What is it about Damon Albarn that makes him the most irritating blowhard in modern pop music? He shouldn’t be that annoying. A good looking lad, plenty of good taste, used to nail Justine Frischmann of Elastica back when that actually meant something, and beat out Oasis while keeping to his guns musically, in the race to conquer the USA.
So what’s not to like?
The man is a pendantic dick and a know it all, a boring arty farty asshole who should never be forgiven for making Bobby Womack’s last album such a load of twaddle and whose solo work is worse than his work for Blur, and now this from an interview with the Sunday Times: “But look at music now. Does it say anything? Young artists talk about themselves, not what’s happening out there. It’s the selfie generation. They’re talking platitudes. What are any of them saying? I don’t hear anything other than: ‘This is how I feel.’ Which is an important part of song-writing, but we’re talking in the context of the election – and they don’t have anything to do with it.”

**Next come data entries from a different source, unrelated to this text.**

77. Nitrate transport via diffusion (extracellular to periplasm) (NO3tex)
   Nitrate [extracellular space] <=> Nitrate [periplasm]
   Genes: WP_043503751.1

78. Octanoate transport via diffusion (extracellular to periplasm) (OCTAtex)
   Octanoate (n-C8:0) [extracellular space] <=> Octanoate (n-C8:0) [periplasm]

79. Phosphate transport via diffusion (extracellular to periplasm) (PItex)
   Phosphate [extracellular space] <=> Phosphate [periplasm]
   Genes: WP_043503751.1

80. Propionate transport via diffusion (PPAtex)
   Propionate (n-C3:0) [extracellular space] <=> Propionate (n-C3:0) [periplasm]
   Genes: WP_043503751.1

81. Phosphonate transport via diffusion (extracellular to periplasm) (PPTtex)
   Phosphonate [extracellular space] <=> Phosphonate [periplasm]

82. Psicoselysine transporter via diffusion (extracellular) (PSCLYStex)
   Psicoselysine [extracellular space] <=> Psicoselysine [periplasm]

83. Putrescine transport via diffusion (extracellular to periplasm) (PTRCtex)
   Putrescine [extracellular space] <=> Putrescine [periplasm]

84. Pyruvate transport via diffusion (extracellular to periplasm) (PYRtex)
   Pyruvate [extracellular space] <=> Pyruvate [periplasm]
   Genes: WP_043503751.1

85. Raffinose transport transport via diffusion extracellular to periplasm (RAFFtex)
   Raffinose [extracellular space] <=> Raffinose [periplasm]
   Genes: WP_043501155.1

86. Ribose transport via diffusion (extracellular to periplasm) (RIBtex)
   D-Ribose [extracellular space] <=> D-Ribose [periplasm]

87. Salicin transport transport via diffusion extracellular to periplasm (SALCNtex)
   Salicin [extracellular space] <=> Salicin [periplasm]
   Genes: WP_043501155.1

88. Shikimate transport via diffusion (extracellular to periplasm) (SKMtex)
   Shikimate [extracellular space] <=> Shikimate [periplasm]

89. Sulfate transport via diffusion (extracellular to periplasm) (SO4tex)
   Sulfate [extracellular space] <=> Sulfate [periplasm]
   Genes: WP_043503751.1

90. Sulfoaceate transport via diffusion (extracellular to periplasm) (SULFACtex)
   Sulfoacetate [extracellular space] <=> Sulfoacetate [periplasm]
   Genes: WP_043503751.1

91. D-tartrate transport via diffusion (extracellular to periplasm) (TARTRDtex)
   D-tartrate [extracellular space] <=> D-tartrate [periplasm]

92. Taurine transport via diffusion (extracellular to periplasm) (TAURtex)
   Taurine [extracellular space] <=> Taurine [periplasm]
   Genes: WP_043503751.1

93. UMP transport via diffusion (extracellular to periplasm) (UMPtex)
   UMP [extracellular space] <=> UMP [periplasm]

94. Uracil transport via diffusion (extracellular to periplasm) (URAtex)
   Uracil [extracellular space] <=> Uracil [periplasm]

95. L-valine transport via diffusion (extracellular to periplasm) (VALtex)
   L-Valine [extracellular space] <=> L-Valine [periplasm]
   Genes: WP_043503751.1

96. XMP transport via diffusion (extracellular to periplasm) (XMPtex)
   Xanthosine 5'-phosphate [extracellular space] <=> Xanthosine 5'-phosphate [periplasm]

97. Zinc (Zn+2) transport via diffusion (extracellular to periplasm) (Zn2tex)
   Zinc [extracellular space] <=> Zinc [periplasm]
   Genes: WP_043503751.1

Wow, that is a horrible, stupid and arrogant load of nonsense. I guess the kids aren’t alright. What does Damon have to say that is so high falutin’ important? That we’re all robots, or does he mean clichés? He hasn’t written a great song since, if not “End Of The Century””, “Country House” and if neither them, “Song 2”. This century I’ll give him some of Gorillaz, “Clint Eastwood” maybe.
Certainly, his idea of political thought, a sort of arty Labour-y bunch of malarkey for the rich and famous and a sort of urban, paranoia ennui as panache born wiseacre, puts him nowhere near the place where he needs to be, in order to tell young kids what they should or shouldn’t say in song.